If any of your employees are affected by the sale of part of your business, you must inform them about the adjustments, including: 

  • When and why part of the business is being sold?
  • If necessary, give details on redundancies or relocation packages.

Transferring liabilities

Your business is likely to have liabilities such as accounts payable, salaries, taxes and loans.

If the limited company is being sold, generally the liabilities of the business are transferred with the company to the new owner. The buyer will, of course, want to investigate the liabilities before buying the company.  

Companies house

Don't forget to update companies' house with the company's statutory registers of members, directors, and "people with significant control."

You must also submit a Company Tax Return to HMRC up to the point that the business is sold. If a profit was made during that time, or any profits accrued from the sale of business assets, Corporation Tax will be due. If your business is VAT-registered, the VAT registration may be transferred to the new owner.

Independent legal advice can help you to sell your business


You will want to weigh up which option is better - to sell the limited company or to sell assets of the business to a buyer.

Understanding the different sale options and getting your business ready to sell can be both confusing and time consuming. 

An expert can provide assistance on preparation, sale and transfer as well as evaluating the taxes you need to pay when selling your business. There may be significant tax advantages for a particular course of action.

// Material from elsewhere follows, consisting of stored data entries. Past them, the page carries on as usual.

Compound: AMG-009
Species: Homo sapiens
Database: Probes & Drugs

Targets (8):
- PTGDR (prostaglandin D2 receptor): biochemical pActivity 6.83; cellular pActivity 7.24
- PTGDR2 (prostaglandin D2 receptor 2): biochemical pActivity 9.0; cellular pActivity 8.1
- ABCB11 (ATP binding cassette subfamily B member 11): cellular pActivity 4.94
- PTGER4 (prostaglandin E receptor 4): cellular pActivity 4.36
- TBXA2R (thromboxane A2 receptor): cellular pActivity 4.52
- ABCC3 (ATP binding cassette subfamily C member 3): cellular pActivity 5.96
- PTGER2 (prostaglandin E receptor 2): cellular pActivity 4.36
- ABCC4 (ATP binding cassette subfamily C member 4 (PEL blood group)): cellular pActivity 4.87
# C-4-I

Organism: Homo sapiens
Source: Harmonizome dataset COSMIC Cell Line Gene CNV Profiles
Set type: cell line
Association: gene-cell line associations by copy number variation of gene across cell lines
Measurement: copy number variation by microarray

Low copy number (5):
HLA-DRB1, HLA-DRB6, HLA-DRB5, OR52N5, OR52N1
STON2 (Homo sapiens): relations recorded in MSigDB transcription factor motif sets

STON2 has its expression controlled by GATA1; GATA6; MAFG; MECOM; NF1; RELA.
- fer1l6 (fer-1 like family member 6): (sarcoplasmic reticulum disorganized) WT + MO1-fer1l6 ZDB-PUB-181206-11; (I band disorganized) WT + MO1-fer1l6 ZDB-PUB-181206-11; (malformed) WT + MO1-fer1l6 ZDB-PUB-181206-11; 2 more
- ccdc78 (coiled-coil domain containing 78): (myofibril disorganized) AB + MO1-ccdc78 ZDB-PUB-120724-21
- trappc11 (trafficking protein particle complex subunit 11): (structure) AB + MO1-trappc11 ZDB-PUB-230226-32
- mtmr12 (myotubularin related protein 12): (T-tubule disorganized) AB + MO2-mtmr12 ZDB-PUB-130710-122; (myofibril disorganized) AB + MO2-mtmr12 ZDB-PUB-130710-122; (refractivity) AB + MO2-mtmr12 ZDB-PUB-130710-122; 2 more
- klhl40a (kelch like family member 40a): (myofibril loose) WT + MO1-klhl40a ZDB-PUB-130709-27; (myofibril undulate) WT + MO1-klhl40a ZDB-PUB-130709-27
- washc4 (WASH complex subunit 4): (mitochondrion malformed) WT + MO1-washc4 ZDB-PUB-180717-4; (sarcomere organization decreased process quality) WT + MO1-washc4 ZDB-PUB-180717-4; (sarcomere disorganized) WT + MO1-washc4 ZDB-PUB-180717-4
- uqcc6 (ubiquinol-cytochrome c reductase complex assembly factor 6): (ATP decreased amount) uqcc6<sdm1/sdm1> ZDB-PUB-200403-39; (respiratory chain complex III decreased amount) uqcc6<sdm1/sdm1> ZDB-PUB-200403-39
- vcp (valosin containing protein): (skeletal muscle myofibril disorganized) WT + MO4-vcp ZDB-PUB-180717-4; (skeletal myofibril assembly decreased process quality) WT + MO4-vcp ZDB-PUB-180717-4; (mitochondrion malformed) WT + MO4-vcp ZDB-PUB-180717-4
- lamp2 (lysosome associated membrane protein 2): (TOR signaling increased process quality) lamp2<xu082/xu082> (WIK) ZDB-PUB-190624-9
- tnnt3b (troponin T type 3b (skeletal, fast)): (sarcomere disorganized) WT + MO1-tnnt3b ZDB-PUB-110124-2
- chchd4a (coiled-coil-helix-coiled-coil-helix domain containing 4a): (spatial pattern) chchd4a<bns292/bns292>; cms1Tg ZDB-PUB-181127-22; (mitochondrion morphology) chchd4a<bns292/bns292>; cms1Tg ZDB-PUB-181127-22; (mitochondrion has extra parts of type skeletal muscle inclusion body) chchd4a<bns292/bns292> (AB) ZDB-PUB-181127-22; 1 more
- tmod4 (tropomodulin 4 (muscle)): (decreased strength) tmod4<pc20/pc20> ZDB-PUB-141008-5
- plecb (plectin b): (sarcomere disorganized) WT + MO1-plecb ZDB-PUB-150414-8; (nucleus circular) WT + MO1-plecb ZDB-PUB-150414-8; (refractivity) WT + MO1-plecb ZDB-PUB-150414-8
- ngly1 (N-glycanase 1): (decreased mass) ngly1<zf3678/zf3678> (AB) ZDB-PUB-220701-1
- rapsn (receptor-associated protein of the synapse, 43kD): (acetylcholine-gated channel complex distributed) rapsn<th26/th26> ZDB-PUB-161101-4
- cct4 (chaperonin containing TCP1, subunit 4 (delta)): (skeletal myofibril assembly decreased occurrence) cct4<pc34/pc34> ZDB-PUB-180111-12
- tmem43 (transmembrane protein 43): (decreased amount) tmem43<wue4/+> (TL) ZDB-PUB-220911-4; (decreased amount) tmem43<wue4/wue4> (TL) ZDB-PUB-220911-4
- lpin1a (lipin 1a): (skeletal muscle myofibril disorganized) AB + MO2-lpin1a ZDB-PUB-210120-2
- klhl41a (kelch like family member 41a): (sarcomere disorganized) WT + MO2-klhl41a ZDB-PUB-140108-11; (myofibril disorganized) WT + MO2-klhl41a ZDB-PUB-140108-11; (refractivity) WT + MO2-klhl41a ZDB-PUB-140108-11; 2 more
- tcp1 (t-complex 1): (skeletal myofibril assembly decreased occurrence) tcp1<hi3564Tg/hi3564Tg> ZDB-PUB-180111-12
- ptpmt1 (protein tyrosine phosphatase mitochondrial 1): (morphology) ptpmt1<f16/f16> ZDB-PUB-150211-28; (mitochondrial intermembrane space increased size) ptpmt1<f16/f16> ZDB-PUB-150211-28; (mitochondrion morphology) ptpmt1<f16/f16> ZDB-PUB-150211-28; 5 more
- ccn6 (cellular communication network factor 6): (ATP decreased amount) AB + MO3-ccn6 ZDB-PUB-210302-9; (inflamed) AB + MO3-ccn6 ZDB-PUB-210302-9; (NADH increased amount) AB + MO3-ccn6 ZDB-PUB-210302-9; 1 more
- mybpc2b (myosin binding protein Cb): (sarcomere decreased length) TU + MO2-mybpc2b ZDB-PUB-160330-7; (apoptotic process increased process quality) TU + MO2-mybpc2b ZDB-PUB-160330-7
- epg5 (ectopic P-granules 5 autophagy tethering factor): (autophagosome increased amount) epg5<ia31/ia31> ZDB-PUB-190227-20; (mitochondrial outer membrane dilated) epg5<ia31/ia31> ZDB-PUB-190227-20
- cct8 (chaperonin containing TCP1, subunit 8 (theta)): (skeletal myofibril assembly decreased occurrence) cct8<mn30Gt/mn30Gt> ZDB-PUB-180111-12
- vmp1 (vacuole membrane protein 1): (autophagy process quality) vmp1<jt3/jt3> (RW) ZDB-PUB-190919-1
- cavin4b (caveolae associated protein 4b): (increased amount) cavin4b<s983/s983> ZDB-PUB-160614-5; (decreased amount) cavin4b<s983/s983> ZDB-PUB-160614-5; (ERK1 and ERK2 cascade occurrence) cavin4b<s983/s983> ZDB-PUB-160614-5; 1 more
- ahsa1a (activator of HSP90 ATPase activity 1a): (absent) ahsa1a<mb23/mb23> ZDB-PUB-220714-11
- fbxo32 (F-box protein 32): (disorganized) WT + MO3-fbxo32 ZDB-PUB-160204-3; (morphology) WT + MO3-fbxo32 ZDB-PUB-160204-3; (refractivity) WT + MO3-fbxo32 ZDB-PUB-160204-3; 5 more
- chrna1 (cholinergic receptor nicotinic alpha 1 subunit): (skeletal muscle myofibril organization quality) chrna1<b107/b107> ZDB-PUB-050920-12
- capzb (capping actin protein of muscle Z-line subunit beta): (sarcomere disorganized) capzb<hi1858bTg/hi1858bTg>; pc21Tg ZDB-PUB-160114-5; (disorganized) capzb<hi1858bTg/hi1858bTg>; pc21Tg ZDB-PUB-160114-5
- npas4l (neuronal PAS domain protein 4 like): (spatial pattern) npas4l<bns423Tg/bns423Tg>; nkuasgfp1aTg ZDB-PUB-220901-7; (mislocalised) npas4l<bns423Tg/bns423Tg>; nkuasgfp1aTg ZDB-PUB-220901-7
negative regulation of phenotypic switching
Mus musculus, Gene Ontology annotations

Any process that stops, prevents or reduces the frequency, rate or extent of phenotypic switching.

Identifier: GO:1900240
Synonyms: down regulation of phenotypic switching; down-regulation of phenotypic switching; downregulation of phenotypic switching
Parent terms: is a negative regulation of cellular process; is a regulation of phenotypic switching
Regulates: negatively regulates phenotypic switching
Aspect: biological process
Evidence codes: IEA electronic annotation; ISO sequence orthology

Genes annotated directly (2):
- Dnmt1 (DNA methyltransferase 1): involved in, IEA; ISO
- Fgf9 (fibroblast growth factor 9): involved in, ISO
GO0048489 synaptic vesicle transport
Rattus norvegicus, miEAA, miRWalk GO mature

microRNAs (1):
- rno-miR-494-3p
Microtus ochrogaster: curated Gene Ontology annotations
Source: UniProt-GOA
Evidence codes: ISS sequence or structural similarity

isocitrate dehydrogenase (NADP+) activity (molecular function, GO:0004450)
- IDH1 (Isocitrate dehydrogenase [NADP] cytoplasmic): enables, ISS

magnesium ion binding (molecular function, GO:0000287)
- IDH1: enables, ISS

protein homodimerization activity (molecular function, GO:0042803)
- APOA1 (Apolipoprotein A-I): enables, ISS

extracellular exosome (cellular component, GO:0070062)
- APOE (Apolipoprotein E): located in, ISS

extracellular region (cellular component, GO:0005576)
- APOA1: located in, ISS
- APOE: located in, ISS
- APOC2 (Apolipoprotein C-II): located in, ISS

extracellular vesicle (cellular component, GO:1903561)
- APOE: located in, ISS

multivesicular body, internal vesicle (cellular component, GO:0097487)
- APOE: located in, ISS

2-oxoglutarate metabolic process (biological process, GO:0006103)
- IDH1: involved in, ISS

isocitrate metabolic process (biological process, GO:0006102)
- IDH1: involved in, ISS

melanosome organization (biological process, GO:0032438)
- APOE: involved in, ISS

Related Sales & Aquisitions Content

Deferred Consideration - Paying for a business in instalments
Exit Management Plan - How to maximise the sale potential of your business.


Credit check of your buyers


Don't forget to credit check your buyers. You don't just start the process of selling your company to anyone who claims that they can afford it. 

You need to validate the source of funds of the buyer and how long it takes to complete due diligence of your limited company. 

Although the value of your company matters, you also need to pay attention to the character of the buyer and the legal documents that have to be prepared to close the deal and complete the transaction. 

You also have to decide on how the payment will be made. Will you require a down-payment while the process of transfer is on-going? Or will the money be received in stages at and after completion? You can decide on that matter and have an agreement with the buyer.

Protecting the business

A non disclosure agreement can help protect you and the business you are selling. 

An NDA can be a valuable deterrent against future use of confidential information in instances where the sale of a UK business breaks down.

In a commercial sense, the fact that you are selling your company may be sensitive data, and using a non-disclosure agreement offers several major advantages, even when you believe the other party will keep confidentiality:

  • If your buyer is already in the same industry, they may use the information in your sales negotiations to improve their own business if they decide not to go any further.
  • If discussions break down at a later date and you wish to terminate the agreement, you may do so knowing that if the other party makes use of the supplied information, you have a legal claim against them.
  • If they used your confidential information for commercial gain, or in any fashion other than as specified in your NDA, you may be able to pursue legal action against them.

How long does it take to sell a business in the UK?


Luck, timing, keenness of the buyer (and more recently, global pandemics!) can all impact how long it takes to sell a business. 

The answer would depend on how well you prepare your business for sale and how patient you are when looking for buyers. 

On top of that, your business's revenue, assets, location, and cash flow play big roles in the process. 

Can I sell a part of my limited company?


Selling a portion of your limited company means you don't have to run it alone. Your responsibilities will be shared by the new buyer. 

However, you should settle how the company is going to be managed with the new shareholder. You need to come to an agreement, and perhaps to enter into a formal shareholders’ agreement, to avoid complications in the future.